**Task to carry out:** Among the entries below, extract exactly the lines that run from the one with "- ILV5 (ketol-acid reductoisomerase)" through the one with "- RPN1 (proteasome", both ends included.

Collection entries
Organism: Homo sapiens
Source: Probes & Drugs

Targets (28):
- ADRA2A (adrenoceptor alpha 2A): biochemical pActivity 4.72
- ADRA2B (adrenoceptor alpha 2B): biochemical pActivity 4.72
- ADRA2C (adrenoceptor alpha 2C): biochemical pActivity 4.72
- CTSK (cathepsin K): biochemical pActivity 4.82
- CYP1A2 (cytochrome P450 family 1 subfamily A member 2): biochemical pActivity 5.5
- CYP2A13 (cytochrome P450 family 2 subfamily A member 13): biochemical pActivity 5.04
- CYP2A6 (cytochrome P450 family 2 subfamily A member 6): biochemical pActivity 5.7
- CYP2D6 (cytochrome P450 family 2 subfamily D member 6 (gene/pseudogene)): biochemical pActivity 4.5
- CYP3A4 (cytochrome P450 family 3 subfamily A member 4): biochemical pActivity 4.4
- HTR1A (5-hydroxytryptamine receptor 1A): biochemical pActivity 6.98
- HTR1B (5-hydroxytryptamine receptor 1B): agonist; biochemical pActivity 6.3
- HTR1D (5-hydroxytryptamine receptor 1D): agonist; biochemical pActivity 7.1
- HTR1E (5-hydroxytryptamine receptor 1E): agonist; biochemical pActivity 6.05
- HTR1F (5-hydroxytryptamine receptor 1F): agonist; biochemical pActivity 5.6
- HTR2A (5-hydroxytryptamine receptor 2A): agonist, inhibitor; biochemical pActivity 6.55; cellular pActivity 8.13
- HTR2B (5-hydroxytryptamine receptor 2B): biochemical pActivity 6.42
- HTR2C (5-hydroxytryptamine receptor 2C): agonist; biochemical pActivity 6.4
- HTR6 (5-hydroxytryptamine receptor 6): agonist; biochemical pActivity 7.16; cellular pActivity 6.75
- HTR7 (5-hydroxytryptamine receptor 7): agonist; biochemical pActivity 6.8; cellular pActivity 6.8
- MAOA (monoamine oxidase A): inhibitor
- MAOB (monoamine oxidase B): inhibitor
- MPO (myeloperoxidase): biochemical pActivity 6.11
- NFKB1 (nuclear factor kappa B subunit 1): biochemical pActivity 4.9
- PMP22 (peripheral myelin protein 22): biochemical pActivity 4.02
- SLC6A2 (solute carrier family 6 member 2): biochemical pActivity 6.14
- SLC6A3 (solute carrier family 6 member 3): biochemical pActivity 6.79
- SLC6A4 (solute carrier family 6 member 4): biochemical pActivity 7.49
- TAAR1 (trace amine associated receptor 1): biochemical pActivity 5.96; cellular pActivity 5.66

Compound: TRYPTAMINE
Organism: Homo sapiens
Source: Harmonizome dataset GO Molecular Function Annotations 2015
Set type: molecular function

Genes (73):
ASH1L, ASH2L, CAMKMT, CARM1, CXXC1, DOT1L, EED, EEF2KMT, EHMT1, EHMT2, ETFBKMT, EZH1, EZH2, FBL, FBXO11, HEMK1, HEMK2, ICMT, IRF4, KMT2A, KMT2B, KMT2C, KMT2D, KMT2E, KMT5A,
KMT5B, KMT5C, LCMT1, MEN1, METTL18, METTL21A, METTL21C, NSD1, NSD2, NSD3, NTMT1, NTMT2, PCMT1, PCMTD1, PCMTD2, PRDM2, PRDM6, PRDM7, PRDM8, PRDM9, PRMT1, PRMT2, PRMT3, PRMT5, PRMT6,
PRMT7, PRMT8, PRMT9, RBBP5, SETD1A, SETD1B, SETD2, SETD3, SETD6, SETD7, SETDB1, SETDB2, SETMAR, SMYD1, SMYD2, SMYD3, SUV39H1, SUV39H2, SUZ12, TRMT112, VCPKMT, WDR5, WDR82

Gene list: protein methyltransferase activity
Catalysis of the transfer of a methyl group (CH3-) to a protein. (Gene Ontology, GO_0008276)
Link: http://amigo.geneontology.org/amigo/term/GO:0008276
Organism: Homo sapiens
Source: Harmonizome dataset HMDB Metabolites of Enzymes
Set type: metabolite
Association: protein-metabolite associations by manual literature curation
Measurement: association by literature curation

Genes (9):
- POLB (DNA polymerase beta)
- SLC22A2 (solute carrier family 22 member 2)
- CDA (cytidine deaminase)
- CYP3A4 (cytochrome P450 family 3 subfamily A member 4)
- NT5E (5'-nucleotidase ecto)
- SLC22A1 (solute carrier family 22 member 1)
- DCK (deoxycytidine kinase)
- SLC29A1 (solute carrier family 29 member 1 (Augustine blood group))
- DCTD (dCMP deaminase)

Gene set: Cytarabine
A pyrimidine nucleoside in which cytosine is attached to D-arabinofuranose via a beta-N(1)-glycosidic bond. (Chemical Entities of Biological Interest Ontology, CHEBI_28680)
Link: http://www.hmdb.ca/metabolites/HMDB15122
APJ1
Saccharomyces cerevisiae, Enrichr library PPI Hub Proteins

Set type: proteins that physically interact with the named protein or belong to its complex
Resource: http://amp.pharm.mssm.edu/X2K

Genes (147):
- AAP1 (arginine/alanine aminopeptidase)
- AHA1 (Aha1p)
- APA2 (bifunctional AP-4-A phosphorylase/ADP sulfurylase)
- APE1 (metalloaminopeptidase APE1)
- ASN2 (asparagine synthase (glutamine-hydrolyzing) 2)
- ATG26 (sterol 3-beta-glucosyltransferase)
- AVO1 (Avo1p)
- BEM2 (GTPase-activating protein BEM2)
- BRE2 (Bre2p)
- CAM1 (translation elongation factor EF1B gamma)
- CBK1 (serine/threonine protein kinase CBK1)
- CCL1 (TFIIH complex kinase subunit CCL1)
- CDC19 (pyruvate kinase CDC19)
- CDC21 (thymidylate synthase)
- CDC34 (SCF E2 ubiquitin-protein ligase catalytic subunit CDC34)
- CDC73 (Cdc73p)
- CEX1 (COPI-interacting protein CEX1)
- CSR2 (Csr2p)
- CTR9 (Ctr9p)
- CYC8 (transcription regulator CYC8)
- CYR1 (adenylate cyclase)
- CYS4 (cystathionine beta-synthase CYS4)
- DBF4 (protein serine/threonine kinase activating protein DBF4)
- DCS1 (5'-(N(7)-methyl 5'-triphosphoguanosine)-(mRNA) diphosphatase)
- DIA2 (DNA-binding SCF ubiquitin ligase subunit DIA2)
- DNF3 (aminophospholipid-translocating P4-type ATPase DNF3)
- DON1 (Don1p)
- DST1 (transcription elongation factor DST1)
- EAF5 (Eaf5p)
- ECM22 (Ecm22p)
- ECM29 (Ecm29p)
- ECM5 (Ecm5p)
- ELF1 (Elf1p)
- END3 (End3p)
- ENO2 (phosphopyruvate hydratase ENO2)
- ETT1 (Ett1p)
- FAS2 (trifunctional fatty acid synthase subunit FAS2)
- FIP1 (cleavage polyadenylation factor subunit FIP1)
- GCD11 (translation initiation factor eIF2 subunit gamma)
- GCN1 (Gcn1p)
- GIN4 (protein kinase GIN4)
- GIP3 (protein phosphatase regulator GIP3)
- GLT1 (glutamate synthase (NADH))
- GPP2 (glycerol-1-phosphatase GPP2)
- GTO1 (omega-class glutathione transferase)
- GUS1 (glutamate--tRNA ligase GUS1)
- HBT1 (Hbt1p)
- HOP1 (Hop1p)
- HRB1 (mRNA-binding protein)
- HRT3 (SCF ubiquitin ligase complex subunit HRT3)
- HSC82 (Hsp90 family chaperone HSC82)
- HTT
- IDP3 (isocitrate dehydrogenase (NADP(+)) IDP3)
- ILV5 (ketol-acid reductoisomerase)
- IML1 (GTPase-activating protein IML1)
- INP54 (phosphoinositide 5-phosphatase INP54)
- IRC20 (E3 ubiquitin-protein ligase IRC20)
- ISW1 (chromatin-remodeling ATPase ISW1)
- ISW2 (DNA translocase)
- KAE1 (tRNA N6-adenosine threonylcarbamoyltransferase)
- KCC4 (serine/threonine protein kinase)
- KIN3 (serine/threonine protein kinase KIN3)
- KOG1 (ubiquitin-binding TORC1 subunit KOG1)
- LTE1 (mitotic regulator LTE1)
- LYS20 (homocitrate synthase LYS20)
- MEC1 (protein kinase MEC1)
- MMS1 (Mms1p)
- MRPL15 (mitochondrial 54S ribosomal protein mL57 MRPL15)
- MSC6 (Msc6p)
- MSH1 (mismatch repair ATPase MSH1)
- MSH6 (mismatch repair ATPase MSH6)
- MSS2 (Mss2p)
- NAB3 (Nab3p)
- NAT1 (peptide alpha-N-acetyltransferase complex A subunit NAT1)
- NIP100 (Nip100p)
- NMD2 (Nmd2p)
- OCT1 (metalloendopeptidase)
- OM45 (Om45p)
- OXP1 (5-oxoprolinase)
- PDC1 (indolepyruvate decarboxylase 1)
- PDR10 (ATP-binding cassette multidrug transporter PDR10)
- PEP3 (tethering complex subunit PEP3)
- PFK26 (6-phosphofructo-2-kinase)
- PGK1 (phosphoglycerate kinase)
- PKH3 (protein kinase PKH3)
- PLC1 (phosphatidylinositol phospholipase C)
- POP2 (CCR4-NOT core DEDD family RNase subunit POP2)
- PRP19 (E3 ubiquitin-protein ligase PRP19)
- PRP8 (U4/U6-U5 snRNP complex subunit PRP8)
- PSY2 (Psy2p)
- QRI7 (putative N(6)-L-threonylcarbamoyladenine synthase)
- RFC3 (replication factor C subunit 3)
- RIF2 (Rif2p)
- RPA34 (DNA-directed RNA polymerase I subunit RPA34)
- RPB9 (DNA-directed RNA polymerase II core subunit RPB9)
- RPH1 (Rph1p)
- RPN1 (proteasome regulatory particle base subunit RPN1)
- RPN7 (proteasome regulatory particle lid subunit RPN7)
- RPP1 (RNA-binding RNA processing protein RPP1)
- RPT5 (proteasome regulatory particle base subunit RPT5)
- RRI1 (COP9 signalosome catalytic subunit RRI1)
- RSC4 (Rsc4p)
- RSC58 (Rsc58p)
- RTN2 (Rtn2p)
- SAP155 (Sap155p)
- SAY1 (steryl deacetylase)
- SCJ1 (Scj1p)
- SEC7 (Arf family guanine nucleotide exchange factor SEC7)
- SEN1 (DNA/RNA helicase SEN1)
- SFI1 (Sfi1p)
- SGT1 (co-chaperone SGT1)
- SGT2 (Sgt2p)
- SGV1 (cyclin-dependent serine/threonine protein kinase SGV1)
- SHP1 (protein phosphatase regulator SHP1)
- SIL1 (Sil1p)
- SIW14 (putative tyrosine protein phosphatase SIW14)
- SLH1 (RNA helicase)
- SPO14 (phospholipase D)
- SPT16 (chromatin-remodeling protein SPT16)
- SSB1 (Hsp70 family ATPase SSB1)
- SSE1 (adenyl-nucleotide exchange factor SSE1)
- SSK22 (mitogen-activated protein kinase kinase kinase SSK22)
- STH1 (RSC chromatin remodeling complex ATPase subunit STH1)
- SUI2 (translation initiation factor eIF2 subunit alpha)
- TAZ1 (lysophosphatidylcholine acyltransferase)
- TCB3 (Tcb3p)
- TDH1 (glyceraldehyde-3-phosphate dehydrogenase (phosphorylating) TDH1)
- TDH3 (glyceraldehyde-3-phosphate dehydrogenase (phosphorylating) TDH3)
- TEF1 (translation elongation factor EF-1 alpha)
- TFC1 (transcription factor TFIIIC subunit TFC1)
- TIF3 (Tif3p)
- TOP1 (DNA topoisomerase 1)
- TOP2 (DNA topoisomerase 2)
- TOR1 (phosphatidylinositol kinase-related protein kinase TOR1)
- TRL1 (tRNA ligase)
- TRS65 (Trs65p)
- UBP13 (ubiquitin-specific protease UBP13)
- URA2 (bifunctional carbamoylphosphate synthetase/aspartate transcarbamylase)
- USO1 (Uso1p)
- UTP9 (Utp9p)
- VID27 (Vid27p)
- XRN1 (chromatin-binding exonuclease XRN1)
- XRS2 (Xrs2p)
- YEF3 (translation elongation factor EF-3)
- YOR1 (ATP-binding cassette transporter YOR1)
- ZRT1 (high-affinity Zn(2+) transporter ZRT1)
- ZWF1 (glucose-6-phosphate dehydrogenase)
Organism: Schizosaccharomyces pombe
Source: PomBase single-locus phenotype annotations

Genes whose perturbation gives this phenotype (5):
- mhf1 (protein mhf1): mhf1delta (deletion, Other) PMID:22723423
- cig2 (G1/S-specific B-type cyclin Cig2): cig2delta (deletion, reporter gene assay) PMID:30640914
- mhf2 (FANCM-MHF complex subunit Mhf2): mhf2delta (deletion, Other) PMID:22723423
- fml1 (ATP-dependent 3' to 5' DNA helicase): fml1delta (deletion, Other) PMID:22723423; fml1-D196N (amino_acid_mutation, Not assayed or wild type, Other) PMID:22723423; fml1-K99R (amino_acid_mutation, Not assayed or wild type, Other) PMID:22723423
- tel1 (ATM checkpoint kinase): tel1delta (deletion, gel electrophoresis) PMID:30217891

Phenotype: increased intergenic meiotic recombination
A cellular process phenotype in which the occurrence of two meiotic reciprocal recombination events (crossovers) close to each other is incresed. As a result, the resolution of meiotic recombination intermediates results in the formation of a crossover at a higher frequency than normal, and the occurrence of intergenic meiotic recombination is increased.
Identifier: FYPO:0002484
Synonyms: increased meiotic intergenic recombination; increased resolution of meiotic recombination intermediates with crossover formation
Parent terms: is a increased meiotic recombination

**Task output:**
- ILV5 (ketol-acid reductoisomerase)
- IML1 (GTPase-activating protein IML1)
- INP54 (phosphoinositide 5-phosphatase INP54)
- IRC20 (E3 ubiquitin-protein ligase IRC20)
- ISW1 (chromatin-remodeling ATPase ISW1)
- ISW2 (DNA translocase)
- KAE1 (tRNA N6-adenosine threonylcarbamoyltransferase)
- KCC4 (serine/threonine protein kinase)
- KIN3 (serine/threonine protein kinase KIN3)
- KOG1 (ubiquitin-binding TORC1 subunit KOG1)
- LTE1 (mitotic regulator LTE1)
- LYS20 (homocitrate synthase LYS20)
- MEC1 (protein kinase MEC1)
- MMS1 (Mms1p)
- MRPL15 (mitochondrial 54S ribosomal protein mL57 MRPL15)
- MSC6 (Msc6p)
- MSH1 (mismatch repair ATPase MSH1)
- MSH6 (mismatch repair ATPase MSH6)
- MSS2 (Mss2p)
- NAB3 (Nab3p)
- NAT1 (peptide alpha-N-acetyltransferase complex A subunit NAT1)
- NIP100 (Nip100p)
- NMD2 (Nmd2p)
- OCT1 (metalloendopeptidase)
- OM45 (Om45p)
- OXP1 (5-oxoprolinase)
- PDC1 (indolepyruvate decarboxylase 1)
- PDR10 (ATP-binding cassette multidrug transporter PDR10)
- PEP3 (tethering complex subunit PEP3)
- PFK26 (6-phosphofructo-2-kinase)
- PGK1 (phosphoglycerate kinase)
- PKH3 (protein kinase PKH3)
- PLC1 (phosphatidylinositol phospholipase C)
- POP2 (CCR4-NOT core DEDD family RNase subunit POP2)
- PRP19 (E3 ubiquitin-protein ligase PRP19)
- PRP8 (U4/U6-U5 snRNP complex subunit PRP8)
- PSY2 (Psy2p)
- QRI7 (putative N(6)-L-threonylcarbamoyladenine synthase)
- RFC3 (replication factor C subunit 3)
- RIF2 (Rif2p)
- RPA34 (DNA-directed RNA polymerase I subunit RPA34)
- RPB9 (DNA-directed RNA polymerase II core subunit RPB9)
- RPH1 (Rph1p)
- RPN1 (proteasome regulatory particle base subunit RPN1)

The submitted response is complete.